• _Assigned task_
Transcribe the stretch of entries below from the line with "L-lactate dehydrogenase: CSC3H3_21825." through the line with "by amidophosphoribosyltransferase: CSC3H3_11905.", exactly and with both ends included; leave out all other lines.

• _Given data_
* Xanthosine 5'-phosphate <=> Xanthine. Xanthosine 5'-phosphate + Diphosphate <=> Xanthine + 5-Phospho-alpha-D-ribose 1-diphosphate (R02142, EC 2.4.2.22, 2.4.2.8). Catalysed by hypoxanthine phosphoribosyltransferase: hpt (CSC3H3_12515); xanthine phosphoribosyltransferase: CSC3H3_00725.
* Xanthosine 5'-phosphate <=> Xanthosine. Xanthosine 5'-phosphate + H2O <=> Xanthosine + Orthophosphate (R02719, EC 3.1.3.5). Catalysed by 5'-nucleotidase: CSC3H3_10895; 5'/3'-nucleotidase: CSC3H3_09195; 5'-nucleotidase / UDP-sugar diphosphatase: CSC3H3_08775.
* Xanthosine <=> Xanthine. Xanthosine + Orthophosphate <=> Xanthine + alpha-D-Ribose 1-phosphate (R02297, EC 2.4.2.1). Catalysed by purine-nucleoside phosphorylase: CSC3H3_08805.
* L-Asparagine <=> L-Aspartate. L-Asparagine + H2O <=> L-Aspartate + Ammonia (R00485, EC 3.5.1.1). Catalysed by L-asparaginase: CSC3H3_22795; L-asparaginase / beta-aspartyl-peptidase: CSC3H3_21345.
* Sulfate <=> Adenylyl sulfate. ATP + Sulfate <=> Diphosphate + Adenylyl sulfate (R00529, EC 2.7.7.4). Catalysed by bifunctional enzyme CysN/CysC: CSC3H3_12330; sulfate adenylyltransferase subunit 2: CSC3H3_12325.
* L-Asparagine <=> L-Aspartate. ATP + L-Aspartate + L-Glutamine + H2O <=> AMP + Diphosphate + L-Asparagine + L-Glutamate (R00578, EC 6.3.5.4). Catalysed by asparagine synthase (glutamine-hydrolysing): asnB (CSC3H3_12230), CSC3H3_14195, asnB (CSC3H3_15445).
* N-Acetylornithine <=> L-Ornithine. N-Acetylornithine + H2O <=> Acetate + L-Ornithine (R00669, EC 3.5.1.16). Catalysed by acetylornithine deacetylase: argE (CSC3H3_00100), argE (CSC3H3_04985), CSC3H3_10650.
* (S)-Lactate <=> Pyruvate. (S)-Lactate + NAD+ <=> Pyruvate + NADH + H+ (R00703, EC 1.1.1.27). Catalysed by L-lactate dehydrogenase: CSC3H3_21825.
* Ethanol <=> Acetaldehyde. Ethanol + NADP+ <=> Acetaldehyde + NADPH + H+ (R00746, EC 1.1.1.2). Catalysed by alcohol dehydrogenase (NADP+): CSC3H3_07690.
* Ethanol <=> Acetaldehyde. Ethanol + NAD+ <=> Acetaldehyde + NADH + H+ (R00754, EC 1.1.1.1). Catalysed by S-(hydroxymethyl)glutathione dehydrogenase / alcohol dehydrogenase: CSC3H3_17365; alcohol dehydrogenase, propanol-preferring: CSC3H3_11425, CSC3H3_15475.
* 5-Phosphoribosylamine <=> 5-Phospho-alpha-D-ribose 1-diphosphate. 5-Phosphoribosylamine + Diphosphate + L-Glutamate <=> L-Glutamine + 5-Phospho-alpha-D-ribose 1-diphosphate + H2O (R01072, EC 2.4.2.14). Catalysed by amidophosphoribosyltransferase: CSC3H3_11905.
* L-Leucine <=> 4-Methyl-2-oxopentanoate. L-Leucine + H2O + NAD+ <=> 4-Methyl-2-oxopentanoate + Ammonia + NADH + H+ (R01088, EC 1.4.1.9). Catalysed by leucine dehydrogenase: CSC3H3_11665.
* L-Leucine <=> 4-Methyl-2-oxopentanoate. L-Leucine + 2-Oxoglutarate <=> 4-Methyl-2-oxopentanoate + L-Glutamate (R01090, EC 2.6.1.42). Catalysed by branched-chain amino acid aminotransferase: CSC3H3_04710, CSC3H3_09115, CSC3H3_15600.
* Butanoyl-CoA <=> Crotonoyl-CoA. Butanoyl-CoA + FAD <=> FADH2 + Crotonoyl-CoA (R01175, EC 1.3.8.1). Catalysed by butyryl-CoA dehydrogenase: CSC3H3_17730.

• _Answer space_
* (S)-Lactate <=> Pyruvate. (S)-Lactate + NAD+ <=> Pyruvate + NADH + H+ (R00703, EC 1.1.1.27). Catalysed by L-lactate dehydrogenase: CSC3H3_21825.
* Ethanol <=> Acetaldehyde. Ethanol + NADP+ <=> Acetaldehyde + NADPH + H+ (R00746, EC 1.1.1.2). Catalysed by alcohol dehydrogenase (NADP+): CSC3H3_07690.
* Ethanol <=> Acetaldehyde. Ethanol + NAD+ <=> Acetaldehyde + NADH + H+ (R00754, EC 1.1.1.1). Catalysed by S-(hydroxymethyl)glutathione dehydrogenase / alcohol dehydrogenase: CSC3H3_17365; alcohol dehydrogenase, propanol-preferring: CSC3H3_11425, CSC3H3_15475.
* 5-Phosphoribosylamine <=> 5-Phospho-alpha-D-ribose 1-diphosphate. 5-Phosphoribosylamine + Diphosphate + L-Glutamate <=> L-Glutamine + 5-Phospho-alpha-D-ribose 1-diphosphate + H2O (R01072, EC 2.4.2.14). Catalysed by amidophosphoribosyltransferase: CSC3H3_11905.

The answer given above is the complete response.